## Task instructions:
Scan the data below for lines containing the string "repair" and give only how many there are.

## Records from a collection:
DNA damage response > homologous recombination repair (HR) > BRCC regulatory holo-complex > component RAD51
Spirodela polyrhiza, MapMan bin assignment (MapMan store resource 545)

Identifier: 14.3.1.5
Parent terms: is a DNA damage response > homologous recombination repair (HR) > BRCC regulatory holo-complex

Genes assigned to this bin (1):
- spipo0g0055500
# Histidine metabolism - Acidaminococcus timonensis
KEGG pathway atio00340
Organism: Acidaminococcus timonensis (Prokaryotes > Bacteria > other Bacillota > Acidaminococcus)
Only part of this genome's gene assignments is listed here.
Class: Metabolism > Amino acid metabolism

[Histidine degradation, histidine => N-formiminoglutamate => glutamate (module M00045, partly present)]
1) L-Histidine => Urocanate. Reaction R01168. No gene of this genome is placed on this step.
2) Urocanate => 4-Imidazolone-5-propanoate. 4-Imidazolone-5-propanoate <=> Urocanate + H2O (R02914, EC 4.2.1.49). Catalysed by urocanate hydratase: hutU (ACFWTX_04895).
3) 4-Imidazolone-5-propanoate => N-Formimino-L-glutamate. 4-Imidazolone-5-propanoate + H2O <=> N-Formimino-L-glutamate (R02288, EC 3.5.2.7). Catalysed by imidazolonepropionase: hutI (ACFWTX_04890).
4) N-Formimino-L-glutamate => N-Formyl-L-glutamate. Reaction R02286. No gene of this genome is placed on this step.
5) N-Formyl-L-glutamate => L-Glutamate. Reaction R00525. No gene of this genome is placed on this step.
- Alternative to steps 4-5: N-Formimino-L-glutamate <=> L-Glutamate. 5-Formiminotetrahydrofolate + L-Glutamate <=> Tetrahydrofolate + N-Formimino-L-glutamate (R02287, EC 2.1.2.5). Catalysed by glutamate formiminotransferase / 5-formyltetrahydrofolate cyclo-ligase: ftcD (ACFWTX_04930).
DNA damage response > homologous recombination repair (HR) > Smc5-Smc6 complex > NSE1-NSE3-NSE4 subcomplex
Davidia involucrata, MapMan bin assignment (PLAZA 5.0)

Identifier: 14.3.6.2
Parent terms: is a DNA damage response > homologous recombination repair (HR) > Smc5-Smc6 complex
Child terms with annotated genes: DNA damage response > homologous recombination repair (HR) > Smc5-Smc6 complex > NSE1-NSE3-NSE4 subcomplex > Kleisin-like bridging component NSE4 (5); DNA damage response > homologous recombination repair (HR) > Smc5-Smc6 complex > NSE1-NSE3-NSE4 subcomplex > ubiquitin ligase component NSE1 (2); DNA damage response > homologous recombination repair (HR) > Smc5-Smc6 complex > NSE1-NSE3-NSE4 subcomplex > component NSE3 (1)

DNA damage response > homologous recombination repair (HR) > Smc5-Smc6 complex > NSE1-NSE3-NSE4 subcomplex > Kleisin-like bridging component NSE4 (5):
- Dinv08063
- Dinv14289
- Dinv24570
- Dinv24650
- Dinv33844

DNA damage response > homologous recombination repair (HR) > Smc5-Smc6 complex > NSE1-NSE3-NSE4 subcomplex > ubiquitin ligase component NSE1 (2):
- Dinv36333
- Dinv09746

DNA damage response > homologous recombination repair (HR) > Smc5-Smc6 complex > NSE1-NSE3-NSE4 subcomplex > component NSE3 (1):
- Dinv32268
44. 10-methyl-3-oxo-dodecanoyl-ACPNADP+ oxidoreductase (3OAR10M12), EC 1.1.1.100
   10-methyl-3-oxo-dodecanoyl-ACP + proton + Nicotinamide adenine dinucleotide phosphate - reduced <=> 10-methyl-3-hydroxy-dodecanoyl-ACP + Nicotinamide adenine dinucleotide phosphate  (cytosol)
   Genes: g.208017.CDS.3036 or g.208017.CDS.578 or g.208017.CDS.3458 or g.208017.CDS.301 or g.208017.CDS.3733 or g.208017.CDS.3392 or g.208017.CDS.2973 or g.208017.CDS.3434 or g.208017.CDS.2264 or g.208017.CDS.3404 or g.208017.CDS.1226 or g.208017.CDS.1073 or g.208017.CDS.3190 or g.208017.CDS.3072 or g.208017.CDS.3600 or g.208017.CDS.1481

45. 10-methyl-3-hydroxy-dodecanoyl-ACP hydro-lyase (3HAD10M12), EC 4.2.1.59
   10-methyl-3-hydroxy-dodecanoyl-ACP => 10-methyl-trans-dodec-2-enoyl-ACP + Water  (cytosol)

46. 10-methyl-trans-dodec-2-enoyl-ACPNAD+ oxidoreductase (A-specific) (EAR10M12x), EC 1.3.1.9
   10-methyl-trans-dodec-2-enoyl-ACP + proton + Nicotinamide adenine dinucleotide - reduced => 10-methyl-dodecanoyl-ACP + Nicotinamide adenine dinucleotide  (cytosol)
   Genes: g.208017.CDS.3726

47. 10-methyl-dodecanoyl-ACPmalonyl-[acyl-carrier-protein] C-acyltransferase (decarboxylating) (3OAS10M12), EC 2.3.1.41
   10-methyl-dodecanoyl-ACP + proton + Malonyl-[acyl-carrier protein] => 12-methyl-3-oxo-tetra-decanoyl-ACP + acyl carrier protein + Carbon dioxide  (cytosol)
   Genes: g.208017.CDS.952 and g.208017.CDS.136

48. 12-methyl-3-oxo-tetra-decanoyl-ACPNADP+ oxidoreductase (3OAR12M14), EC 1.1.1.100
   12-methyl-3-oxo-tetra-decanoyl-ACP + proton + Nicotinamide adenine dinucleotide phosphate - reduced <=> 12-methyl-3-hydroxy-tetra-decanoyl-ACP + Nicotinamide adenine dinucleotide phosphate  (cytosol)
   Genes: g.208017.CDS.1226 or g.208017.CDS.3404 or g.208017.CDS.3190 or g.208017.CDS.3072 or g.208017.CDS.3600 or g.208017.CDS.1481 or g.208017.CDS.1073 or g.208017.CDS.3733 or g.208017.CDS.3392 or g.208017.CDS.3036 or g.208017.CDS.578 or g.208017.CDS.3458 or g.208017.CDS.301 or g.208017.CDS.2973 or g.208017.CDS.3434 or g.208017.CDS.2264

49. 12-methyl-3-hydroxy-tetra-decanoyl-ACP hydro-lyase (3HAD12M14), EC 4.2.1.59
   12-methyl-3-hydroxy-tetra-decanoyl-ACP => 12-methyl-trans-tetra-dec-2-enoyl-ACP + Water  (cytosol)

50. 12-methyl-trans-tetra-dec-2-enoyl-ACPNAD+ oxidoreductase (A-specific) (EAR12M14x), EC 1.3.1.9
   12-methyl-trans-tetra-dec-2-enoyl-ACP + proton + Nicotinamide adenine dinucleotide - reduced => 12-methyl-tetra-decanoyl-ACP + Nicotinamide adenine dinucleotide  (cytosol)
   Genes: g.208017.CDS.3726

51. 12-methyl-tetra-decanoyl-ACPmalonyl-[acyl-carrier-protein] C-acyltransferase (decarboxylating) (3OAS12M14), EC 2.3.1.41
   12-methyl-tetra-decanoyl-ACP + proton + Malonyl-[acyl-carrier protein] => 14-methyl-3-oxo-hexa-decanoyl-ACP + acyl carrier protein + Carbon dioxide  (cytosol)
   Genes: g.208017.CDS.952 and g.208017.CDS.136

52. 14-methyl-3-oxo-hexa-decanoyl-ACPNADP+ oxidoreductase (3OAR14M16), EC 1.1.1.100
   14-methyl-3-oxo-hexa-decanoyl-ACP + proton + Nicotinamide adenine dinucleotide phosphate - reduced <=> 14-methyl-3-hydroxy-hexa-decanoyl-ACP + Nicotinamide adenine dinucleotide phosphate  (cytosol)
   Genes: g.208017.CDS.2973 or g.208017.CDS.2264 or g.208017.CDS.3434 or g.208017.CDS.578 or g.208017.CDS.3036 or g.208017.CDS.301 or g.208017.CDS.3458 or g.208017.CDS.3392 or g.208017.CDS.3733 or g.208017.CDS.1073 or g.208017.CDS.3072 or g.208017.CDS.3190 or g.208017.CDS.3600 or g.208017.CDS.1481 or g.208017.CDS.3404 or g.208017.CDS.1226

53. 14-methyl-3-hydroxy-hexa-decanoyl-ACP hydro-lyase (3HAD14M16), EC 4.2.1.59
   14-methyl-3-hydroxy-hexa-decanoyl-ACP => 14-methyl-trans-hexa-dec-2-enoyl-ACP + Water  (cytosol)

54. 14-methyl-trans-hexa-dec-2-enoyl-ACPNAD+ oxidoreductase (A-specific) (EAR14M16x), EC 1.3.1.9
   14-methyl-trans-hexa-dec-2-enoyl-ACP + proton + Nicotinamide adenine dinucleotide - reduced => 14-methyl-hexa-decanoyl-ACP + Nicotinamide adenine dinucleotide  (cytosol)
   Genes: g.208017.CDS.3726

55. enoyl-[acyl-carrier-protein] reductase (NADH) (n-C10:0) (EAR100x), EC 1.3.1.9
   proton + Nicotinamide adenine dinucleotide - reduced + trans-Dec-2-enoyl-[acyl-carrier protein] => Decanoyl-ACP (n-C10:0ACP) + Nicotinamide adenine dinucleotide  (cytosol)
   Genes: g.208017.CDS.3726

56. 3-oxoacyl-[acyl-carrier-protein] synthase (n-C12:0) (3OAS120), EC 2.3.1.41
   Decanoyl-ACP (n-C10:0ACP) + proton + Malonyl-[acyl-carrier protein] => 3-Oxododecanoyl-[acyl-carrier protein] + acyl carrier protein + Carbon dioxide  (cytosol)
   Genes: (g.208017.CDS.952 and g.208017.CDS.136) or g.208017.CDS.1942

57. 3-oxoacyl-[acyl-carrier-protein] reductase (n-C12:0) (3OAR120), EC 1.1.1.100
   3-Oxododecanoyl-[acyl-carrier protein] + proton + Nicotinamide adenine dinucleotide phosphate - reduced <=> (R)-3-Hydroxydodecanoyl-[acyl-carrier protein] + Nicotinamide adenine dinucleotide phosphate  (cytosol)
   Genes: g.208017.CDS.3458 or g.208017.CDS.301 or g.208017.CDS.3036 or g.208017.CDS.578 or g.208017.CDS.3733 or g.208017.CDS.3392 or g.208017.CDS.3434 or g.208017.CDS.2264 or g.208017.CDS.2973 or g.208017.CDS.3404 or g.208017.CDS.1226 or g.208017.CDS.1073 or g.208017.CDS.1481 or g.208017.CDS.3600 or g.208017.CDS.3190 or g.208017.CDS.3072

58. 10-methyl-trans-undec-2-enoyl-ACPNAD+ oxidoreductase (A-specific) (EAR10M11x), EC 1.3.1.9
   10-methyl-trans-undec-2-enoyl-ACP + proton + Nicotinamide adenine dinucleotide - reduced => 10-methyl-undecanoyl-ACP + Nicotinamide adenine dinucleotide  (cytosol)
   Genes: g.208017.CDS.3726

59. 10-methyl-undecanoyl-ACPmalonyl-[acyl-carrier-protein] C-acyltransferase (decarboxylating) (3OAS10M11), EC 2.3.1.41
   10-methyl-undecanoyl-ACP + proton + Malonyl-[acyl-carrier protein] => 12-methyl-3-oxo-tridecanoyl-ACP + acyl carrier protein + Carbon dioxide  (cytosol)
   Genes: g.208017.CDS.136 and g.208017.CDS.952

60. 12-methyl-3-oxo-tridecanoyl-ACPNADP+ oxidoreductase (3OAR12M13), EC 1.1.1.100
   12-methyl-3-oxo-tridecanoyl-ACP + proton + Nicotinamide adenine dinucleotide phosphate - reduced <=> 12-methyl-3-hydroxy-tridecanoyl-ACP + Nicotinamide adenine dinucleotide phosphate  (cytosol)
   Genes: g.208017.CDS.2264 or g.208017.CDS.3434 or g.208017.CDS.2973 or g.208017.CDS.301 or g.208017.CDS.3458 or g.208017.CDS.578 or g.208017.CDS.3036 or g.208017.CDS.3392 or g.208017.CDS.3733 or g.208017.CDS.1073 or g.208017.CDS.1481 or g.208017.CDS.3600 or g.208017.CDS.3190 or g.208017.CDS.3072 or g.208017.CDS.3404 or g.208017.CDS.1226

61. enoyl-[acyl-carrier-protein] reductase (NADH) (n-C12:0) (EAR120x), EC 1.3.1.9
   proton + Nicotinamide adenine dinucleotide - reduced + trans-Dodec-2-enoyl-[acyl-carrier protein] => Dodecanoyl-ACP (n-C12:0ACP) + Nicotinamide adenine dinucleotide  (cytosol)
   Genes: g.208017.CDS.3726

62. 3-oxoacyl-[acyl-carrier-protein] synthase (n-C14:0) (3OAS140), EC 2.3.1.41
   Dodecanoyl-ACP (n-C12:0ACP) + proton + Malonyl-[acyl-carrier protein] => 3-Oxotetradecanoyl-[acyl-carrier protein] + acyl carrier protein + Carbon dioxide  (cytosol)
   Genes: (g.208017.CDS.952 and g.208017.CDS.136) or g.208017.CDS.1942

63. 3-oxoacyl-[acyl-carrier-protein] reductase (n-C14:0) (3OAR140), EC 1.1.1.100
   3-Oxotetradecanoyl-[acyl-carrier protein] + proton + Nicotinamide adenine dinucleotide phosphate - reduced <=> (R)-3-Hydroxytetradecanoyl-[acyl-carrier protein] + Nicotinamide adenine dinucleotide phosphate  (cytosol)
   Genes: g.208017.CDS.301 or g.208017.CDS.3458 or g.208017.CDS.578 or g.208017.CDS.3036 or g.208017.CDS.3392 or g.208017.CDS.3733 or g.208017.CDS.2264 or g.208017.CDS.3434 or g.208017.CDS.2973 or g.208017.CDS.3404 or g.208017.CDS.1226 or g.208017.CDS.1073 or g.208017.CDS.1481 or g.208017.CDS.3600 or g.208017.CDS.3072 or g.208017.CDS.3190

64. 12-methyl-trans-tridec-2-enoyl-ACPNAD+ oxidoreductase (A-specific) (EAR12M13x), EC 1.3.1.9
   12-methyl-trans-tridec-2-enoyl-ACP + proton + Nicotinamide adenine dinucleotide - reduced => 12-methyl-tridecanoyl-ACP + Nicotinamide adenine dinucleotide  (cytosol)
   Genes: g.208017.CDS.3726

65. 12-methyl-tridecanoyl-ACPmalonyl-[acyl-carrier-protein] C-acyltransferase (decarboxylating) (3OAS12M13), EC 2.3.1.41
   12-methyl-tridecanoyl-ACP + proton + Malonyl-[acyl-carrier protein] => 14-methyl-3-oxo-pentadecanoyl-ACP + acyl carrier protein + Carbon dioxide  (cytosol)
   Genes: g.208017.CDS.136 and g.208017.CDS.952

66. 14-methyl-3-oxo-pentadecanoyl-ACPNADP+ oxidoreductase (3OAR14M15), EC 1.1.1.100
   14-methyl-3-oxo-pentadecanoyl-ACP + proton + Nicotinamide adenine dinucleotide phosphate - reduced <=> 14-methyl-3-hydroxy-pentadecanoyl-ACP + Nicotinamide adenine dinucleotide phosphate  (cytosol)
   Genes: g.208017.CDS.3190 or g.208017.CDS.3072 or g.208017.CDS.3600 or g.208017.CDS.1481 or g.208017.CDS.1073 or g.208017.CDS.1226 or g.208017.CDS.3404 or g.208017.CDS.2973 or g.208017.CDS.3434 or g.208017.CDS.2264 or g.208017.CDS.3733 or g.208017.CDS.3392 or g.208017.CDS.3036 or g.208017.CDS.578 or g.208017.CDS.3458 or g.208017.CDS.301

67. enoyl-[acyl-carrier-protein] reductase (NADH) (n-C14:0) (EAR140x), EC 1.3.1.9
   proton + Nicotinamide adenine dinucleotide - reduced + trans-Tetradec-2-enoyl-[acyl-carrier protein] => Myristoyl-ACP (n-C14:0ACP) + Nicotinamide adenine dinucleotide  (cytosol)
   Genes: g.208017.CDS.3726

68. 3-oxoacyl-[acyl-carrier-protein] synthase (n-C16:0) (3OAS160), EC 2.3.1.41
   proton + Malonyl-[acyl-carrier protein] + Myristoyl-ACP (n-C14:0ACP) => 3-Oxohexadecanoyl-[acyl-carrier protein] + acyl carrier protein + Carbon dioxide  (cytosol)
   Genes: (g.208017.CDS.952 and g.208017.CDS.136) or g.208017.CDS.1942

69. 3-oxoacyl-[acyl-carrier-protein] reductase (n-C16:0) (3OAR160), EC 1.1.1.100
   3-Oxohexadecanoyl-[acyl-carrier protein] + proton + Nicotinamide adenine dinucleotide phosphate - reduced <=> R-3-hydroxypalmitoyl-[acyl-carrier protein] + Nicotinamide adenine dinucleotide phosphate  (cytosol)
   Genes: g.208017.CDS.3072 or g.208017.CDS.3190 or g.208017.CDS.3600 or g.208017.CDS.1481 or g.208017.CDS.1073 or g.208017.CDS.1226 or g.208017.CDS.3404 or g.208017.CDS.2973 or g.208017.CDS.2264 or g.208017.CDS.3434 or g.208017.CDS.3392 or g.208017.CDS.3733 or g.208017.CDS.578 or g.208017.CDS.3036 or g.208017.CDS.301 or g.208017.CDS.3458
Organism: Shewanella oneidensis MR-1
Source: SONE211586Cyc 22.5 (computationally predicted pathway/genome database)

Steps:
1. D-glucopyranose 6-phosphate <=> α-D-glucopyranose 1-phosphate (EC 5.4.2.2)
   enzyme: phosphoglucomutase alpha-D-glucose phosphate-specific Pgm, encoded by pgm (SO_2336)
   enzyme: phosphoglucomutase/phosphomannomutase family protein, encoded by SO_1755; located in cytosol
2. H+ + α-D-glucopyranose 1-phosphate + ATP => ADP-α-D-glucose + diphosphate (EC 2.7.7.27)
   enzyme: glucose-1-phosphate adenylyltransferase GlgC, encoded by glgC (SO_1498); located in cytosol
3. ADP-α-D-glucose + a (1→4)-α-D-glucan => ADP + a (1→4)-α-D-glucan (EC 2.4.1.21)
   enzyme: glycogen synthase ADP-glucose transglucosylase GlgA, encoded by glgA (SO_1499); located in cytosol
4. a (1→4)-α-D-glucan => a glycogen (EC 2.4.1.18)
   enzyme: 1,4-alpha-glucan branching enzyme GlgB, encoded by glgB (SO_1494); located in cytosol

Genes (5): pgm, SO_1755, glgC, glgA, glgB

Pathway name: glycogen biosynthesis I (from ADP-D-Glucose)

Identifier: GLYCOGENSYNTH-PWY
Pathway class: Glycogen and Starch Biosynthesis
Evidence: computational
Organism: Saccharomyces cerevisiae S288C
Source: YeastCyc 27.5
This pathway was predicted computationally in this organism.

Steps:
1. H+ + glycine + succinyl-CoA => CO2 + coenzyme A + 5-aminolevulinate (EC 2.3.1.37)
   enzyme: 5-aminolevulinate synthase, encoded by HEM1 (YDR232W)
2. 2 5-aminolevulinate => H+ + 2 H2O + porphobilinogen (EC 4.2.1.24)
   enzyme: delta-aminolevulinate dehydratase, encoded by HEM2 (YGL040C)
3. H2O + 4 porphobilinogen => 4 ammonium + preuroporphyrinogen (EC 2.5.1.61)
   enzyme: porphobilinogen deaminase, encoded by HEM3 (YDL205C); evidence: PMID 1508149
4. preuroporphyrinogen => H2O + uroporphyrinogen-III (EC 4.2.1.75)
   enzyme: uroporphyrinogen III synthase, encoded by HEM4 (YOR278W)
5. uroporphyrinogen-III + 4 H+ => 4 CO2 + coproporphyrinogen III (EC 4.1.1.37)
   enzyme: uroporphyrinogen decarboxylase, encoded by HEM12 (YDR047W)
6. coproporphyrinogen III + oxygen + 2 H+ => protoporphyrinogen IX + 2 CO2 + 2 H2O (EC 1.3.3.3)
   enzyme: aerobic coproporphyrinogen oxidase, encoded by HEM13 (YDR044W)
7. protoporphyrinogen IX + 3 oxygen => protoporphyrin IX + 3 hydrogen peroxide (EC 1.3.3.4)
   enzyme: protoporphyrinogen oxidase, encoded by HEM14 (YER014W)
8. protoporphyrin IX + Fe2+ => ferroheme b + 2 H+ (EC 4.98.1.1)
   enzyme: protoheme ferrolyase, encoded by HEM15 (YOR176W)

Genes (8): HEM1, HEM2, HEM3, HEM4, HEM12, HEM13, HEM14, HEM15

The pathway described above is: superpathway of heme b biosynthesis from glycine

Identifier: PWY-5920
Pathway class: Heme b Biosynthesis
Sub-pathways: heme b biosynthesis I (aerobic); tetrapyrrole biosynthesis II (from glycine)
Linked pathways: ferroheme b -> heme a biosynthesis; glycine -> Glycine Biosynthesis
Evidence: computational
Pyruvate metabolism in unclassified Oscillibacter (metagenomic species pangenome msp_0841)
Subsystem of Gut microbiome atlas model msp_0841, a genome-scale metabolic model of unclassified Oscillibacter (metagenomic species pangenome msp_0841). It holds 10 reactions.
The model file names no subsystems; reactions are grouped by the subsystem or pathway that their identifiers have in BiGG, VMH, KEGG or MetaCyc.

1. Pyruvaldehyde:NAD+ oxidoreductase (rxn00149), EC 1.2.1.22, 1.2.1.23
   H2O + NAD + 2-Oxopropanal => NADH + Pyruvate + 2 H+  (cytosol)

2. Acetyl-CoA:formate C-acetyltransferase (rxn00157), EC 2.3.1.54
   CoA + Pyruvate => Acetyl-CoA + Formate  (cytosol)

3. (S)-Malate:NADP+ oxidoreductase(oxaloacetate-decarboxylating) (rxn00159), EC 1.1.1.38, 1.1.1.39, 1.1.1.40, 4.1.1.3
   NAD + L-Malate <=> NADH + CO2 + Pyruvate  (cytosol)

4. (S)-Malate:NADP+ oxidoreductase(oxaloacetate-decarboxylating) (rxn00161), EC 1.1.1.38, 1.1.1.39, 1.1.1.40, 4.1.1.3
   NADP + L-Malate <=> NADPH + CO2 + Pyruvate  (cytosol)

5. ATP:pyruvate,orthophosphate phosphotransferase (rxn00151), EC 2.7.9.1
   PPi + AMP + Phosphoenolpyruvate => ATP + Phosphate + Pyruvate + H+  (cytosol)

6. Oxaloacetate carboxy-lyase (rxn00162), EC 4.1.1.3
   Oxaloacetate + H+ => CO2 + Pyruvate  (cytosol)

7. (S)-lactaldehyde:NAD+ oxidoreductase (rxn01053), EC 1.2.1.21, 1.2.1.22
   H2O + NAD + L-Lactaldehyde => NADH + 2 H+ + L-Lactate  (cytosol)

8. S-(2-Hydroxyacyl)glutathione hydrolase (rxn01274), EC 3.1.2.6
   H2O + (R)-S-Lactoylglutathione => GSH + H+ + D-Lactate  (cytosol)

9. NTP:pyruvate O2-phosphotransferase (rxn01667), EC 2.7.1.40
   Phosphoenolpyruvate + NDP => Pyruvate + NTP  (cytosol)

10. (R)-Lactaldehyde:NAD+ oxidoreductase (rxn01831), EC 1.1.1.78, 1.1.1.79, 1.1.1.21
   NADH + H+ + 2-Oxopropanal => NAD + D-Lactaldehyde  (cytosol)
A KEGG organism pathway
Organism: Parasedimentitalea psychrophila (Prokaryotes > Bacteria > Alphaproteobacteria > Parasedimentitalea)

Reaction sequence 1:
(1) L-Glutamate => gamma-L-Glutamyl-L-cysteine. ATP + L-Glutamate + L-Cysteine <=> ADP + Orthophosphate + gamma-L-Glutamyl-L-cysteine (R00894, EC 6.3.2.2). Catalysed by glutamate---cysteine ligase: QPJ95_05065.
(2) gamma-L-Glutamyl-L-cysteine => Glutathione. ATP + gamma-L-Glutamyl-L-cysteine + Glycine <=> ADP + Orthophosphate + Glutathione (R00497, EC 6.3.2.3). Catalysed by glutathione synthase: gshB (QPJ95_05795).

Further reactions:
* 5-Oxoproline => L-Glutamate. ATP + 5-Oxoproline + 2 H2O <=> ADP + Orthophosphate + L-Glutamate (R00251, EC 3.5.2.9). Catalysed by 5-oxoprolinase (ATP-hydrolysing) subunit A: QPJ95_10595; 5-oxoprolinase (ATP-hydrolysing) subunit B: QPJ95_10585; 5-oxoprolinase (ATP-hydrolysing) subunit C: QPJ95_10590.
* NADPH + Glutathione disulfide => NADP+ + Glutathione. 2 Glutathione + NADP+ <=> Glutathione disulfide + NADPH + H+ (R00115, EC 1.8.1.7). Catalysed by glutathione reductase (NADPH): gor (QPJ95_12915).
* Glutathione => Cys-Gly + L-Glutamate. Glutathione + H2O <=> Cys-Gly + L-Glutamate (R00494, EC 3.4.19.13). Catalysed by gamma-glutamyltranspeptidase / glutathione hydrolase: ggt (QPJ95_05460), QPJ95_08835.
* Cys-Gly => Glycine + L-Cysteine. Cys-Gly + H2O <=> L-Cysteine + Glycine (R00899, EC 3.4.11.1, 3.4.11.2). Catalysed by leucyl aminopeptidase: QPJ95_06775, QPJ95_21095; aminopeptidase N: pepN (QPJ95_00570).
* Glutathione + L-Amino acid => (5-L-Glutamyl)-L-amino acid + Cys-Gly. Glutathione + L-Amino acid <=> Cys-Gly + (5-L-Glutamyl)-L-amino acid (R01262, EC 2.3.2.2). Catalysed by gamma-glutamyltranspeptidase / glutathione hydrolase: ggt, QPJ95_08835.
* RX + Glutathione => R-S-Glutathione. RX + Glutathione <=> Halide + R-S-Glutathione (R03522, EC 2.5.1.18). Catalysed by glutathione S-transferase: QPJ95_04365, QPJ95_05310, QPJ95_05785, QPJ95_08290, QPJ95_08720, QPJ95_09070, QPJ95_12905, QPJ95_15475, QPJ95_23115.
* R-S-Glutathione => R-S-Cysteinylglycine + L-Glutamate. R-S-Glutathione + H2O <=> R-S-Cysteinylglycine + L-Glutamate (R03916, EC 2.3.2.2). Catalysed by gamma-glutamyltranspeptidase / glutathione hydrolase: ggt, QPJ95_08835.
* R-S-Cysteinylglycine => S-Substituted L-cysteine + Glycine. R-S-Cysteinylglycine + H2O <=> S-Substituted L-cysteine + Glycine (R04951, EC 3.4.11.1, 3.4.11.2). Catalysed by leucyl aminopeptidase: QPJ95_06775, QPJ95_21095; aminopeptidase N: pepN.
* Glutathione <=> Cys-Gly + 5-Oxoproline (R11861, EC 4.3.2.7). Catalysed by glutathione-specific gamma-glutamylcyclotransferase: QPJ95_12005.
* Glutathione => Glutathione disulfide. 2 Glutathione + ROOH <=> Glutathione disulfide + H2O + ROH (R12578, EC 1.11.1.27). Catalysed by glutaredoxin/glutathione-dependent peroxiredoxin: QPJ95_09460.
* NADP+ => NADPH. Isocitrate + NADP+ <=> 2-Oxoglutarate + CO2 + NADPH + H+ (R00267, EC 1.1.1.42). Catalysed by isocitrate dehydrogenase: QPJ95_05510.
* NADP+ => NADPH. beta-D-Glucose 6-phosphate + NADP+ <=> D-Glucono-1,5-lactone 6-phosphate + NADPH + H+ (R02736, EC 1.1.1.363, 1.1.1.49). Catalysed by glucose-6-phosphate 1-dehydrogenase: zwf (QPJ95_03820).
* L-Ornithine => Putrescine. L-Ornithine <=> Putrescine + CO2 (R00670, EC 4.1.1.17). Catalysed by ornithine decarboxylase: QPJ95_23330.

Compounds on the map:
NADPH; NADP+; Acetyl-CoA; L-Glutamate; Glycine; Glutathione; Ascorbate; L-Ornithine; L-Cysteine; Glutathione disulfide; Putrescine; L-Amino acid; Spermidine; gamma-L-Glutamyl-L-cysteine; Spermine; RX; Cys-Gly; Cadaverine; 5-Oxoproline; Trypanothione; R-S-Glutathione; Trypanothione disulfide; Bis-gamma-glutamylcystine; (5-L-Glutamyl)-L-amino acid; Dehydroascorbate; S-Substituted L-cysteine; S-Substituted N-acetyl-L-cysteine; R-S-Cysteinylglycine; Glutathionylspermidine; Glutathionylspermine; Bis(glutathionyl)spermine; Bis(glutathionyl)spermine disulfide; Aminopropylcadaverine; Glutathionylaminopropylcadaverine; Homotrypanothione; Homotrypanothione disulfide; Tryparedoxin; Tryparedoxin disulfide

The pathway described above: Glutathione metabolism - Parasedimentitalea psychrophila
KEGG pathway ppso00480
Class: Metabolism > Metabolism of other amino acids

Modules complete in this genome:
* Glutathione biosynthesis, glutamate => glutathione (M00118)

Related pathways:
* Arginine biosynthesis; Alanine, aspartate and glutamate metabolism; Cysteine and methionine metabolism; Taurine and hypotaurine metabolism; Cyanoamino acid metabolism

## Answer space:
8